>>>

One subsystem of AGORA2 Lactococcus garvieae I113, a genome-scale metabolic model of Lactococcus garvieae I113, version 2.01: 16 reactions and 25 genes.
Reactions are grouped by the subsystem they have in other AGORA2 strains.

reaction | equation | compartment | EC | gene rule | PMID
N-Acetylglucosamine Kinase | N-acetyl-D-glucosamine + ATP -> N-acetyl-D-glucosamine 6-phosphate(2-) + ADP + H+ | cytoplasm | 2.7.1.59 | - | -
Phosphoacetylglucosamine Mutase | N-acetyl-D-glucosamine 6-phosphate(2-) <-> N-Acetyl-D-glucosamine 1-phosphate | cytoplasm | 5.4.2.3 | C267_RS0107590 or WP_017369773.1 | -
UDP-N-Acetylglucosamine Diphosphorylase | N-Acetyl-D-glucosamine 1-phosphate + H+ + UTP -> Diphosphate + UDP-N-acetyl-alpha-D-glucosamine(2-) | cytoplasm | 2.7.7.23 | 1229517.3.751_5_4.peg | -
UDP-N-acetylglucosamine 2-epimerase | UDP-N-acetyl-alpha-D-glucosamine(2-) <-> UDP-N-acetyl-D-mannosamine | cytoplasm | 5.1.3.14 | C267_RS0109930 or WP_017370205.1 or C267_RS0109925 | -
beta-1,4-N-acetylmannosaminyltransferase | UDP-N-acetyl-D-mannosamine + Undecaprenyl diphospho N-acetyl-glucosamine <-> N-Acetyl-beta-D-mannosaminyl-1,4-N-acetyl-D- glucosaminyldiphosphoundecaprenol + H+ + UDP | cytoplasm | 2.4.1.187 | - | -
UDP-N-acetyl-D-glucosamine 2-epimerase (Hydrolysis) | H2O + UDP-N-acetyl-alpha-D-glucosamine(2-) <-> N-acetyl-D-mannosamine + H+ + UDP | cytoplasm | 3.2.1.183, 5.1.3.14, 5.1.3.7 | C267_RS0109925 or C267_RS0109930 or WP_017370205.1 | -
N-acetylneuraminate synthase | N-acetyl-D-mannosamine + H2O + Phosphoenolpyruvate -> N-acetylneuraminate + phosphate | cytoplasm | 2.5.1.56, 4.1.3.19 | WP_017369121.1 | -
N-Acetyl-D-Mannosamine Kinase | N-acetyl-D-mannosamine + ATP -> N-acetyl-D-mannosamine 6-phosphate(2-) + ADP + H+ | cytoplasm | 2.7.1.60 | WP_017369337.1 or C267_RS0105055 | -
N-Acetylneuraminate 9-Phosphate Pyruvate-Lyase (Pyruvate-Phosphorylating) | N-acetyl-D-mannosamine 6-phosphate(2-) + H2O + Phosphoenolpyruvate -> N-Acetylneuraminate 9-phosphate + phosphate | cytoplasm | 2.5.1.57 | WP_017369121.1 | -
N-acetylmannosamine 6-phosphate epimerase | N-acetyl-D-mannosamine 6-phosphate(2-) <-> N-acetyl-D-glucosamine 6-phosphate(2-) | cytoplasm | 5.1.3.9 | C267_RS0110255 or WP_017370263.1 | -
N-Acetylglucosamine-6-Phosphate Deacetylase | N-acetyl-D-glucosamine 6-phosphate(2-) + H2O -> Acetate + D-Glucosamine 6-phosphate | cytoplasm | 3.5.1.25 | WP_017369085.1 or C267_RS0100600 or WP_017368568.1 or C267_RS0103645 | -
Glucosamine-6-Phosphate Deaminase | D-Glucosamine 6-phosphate + H2O -> D-Fructose 6-phosphate + Ammonium | cytoplasm | 3.5.99.6 | C267_RS0104070 or nagB [WP_004256319.1] | -
Glutamine-Fructose-6-Phosphate Transaminase | D-Fructose 6-phosphate + L-glutamine -> D-Glucosamine 6-phosphate + L-glutamate | cytoplasm | 2.6.1.16 | 1229517.3.1604.peg | -
UDP-N-Acetylglucosamine 4-Epimerase | UDP-N-acetyl-alpha-D-glucosamine(2-) <-> UDP-N-acetyl-D-galactosamine(2-) | cytoplasm | 5.1.3.7 | C267_RS0101560 or C267_RS0100860 or WP_017369684.1 | -
UDP-N-acetylglucosamine 1-carboxyvinyltransferase (EC 2.5.1.7) | Phosphoenolpyruvate + UDP-N-acetyl-alpha-D-glucosamine(2-) <-> phosphate + UDP-N-acetyl-3-O-(1-carboxyvinyl)-D-glucosamine | cytoplasm | 2.5.1.7 | C267_RS0105325 or WP_017369389.1 or C267_RS0106690 or WP_017369633.1 | -
UDPglucosamine 4-epimerase | UDP-glucosamine <-> UDP-galactosamine | cytoplasm | - | C267_RS0100860 or WP_017369684.1 or C267_RS0101560 | -

Subsystem: Aminosugar metabolism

<<<

» ASSIGNED TASK: Copy out all lines from the records where the word "galactosamine" appears.

» TASK RESULT:
UDP-N-Acetylglucosamine 4-Epimerase | UDP-N-acetyl-alpha-D-glucosamine(2-) <-> UDP-N-acetyl-D-galactosamine(2-) | cytoplasm | 5.1.3.7 | C267_RS0101560 or C267_RS0100860 or WP_017369684.1 | -
UDPglucosamine 4-epimerase | UDP-glucosamine <-> UDP-galactosamine | cytoplasm | - | C267_RS0100860 or WP_017369684.1 or C267_RS0101560 | -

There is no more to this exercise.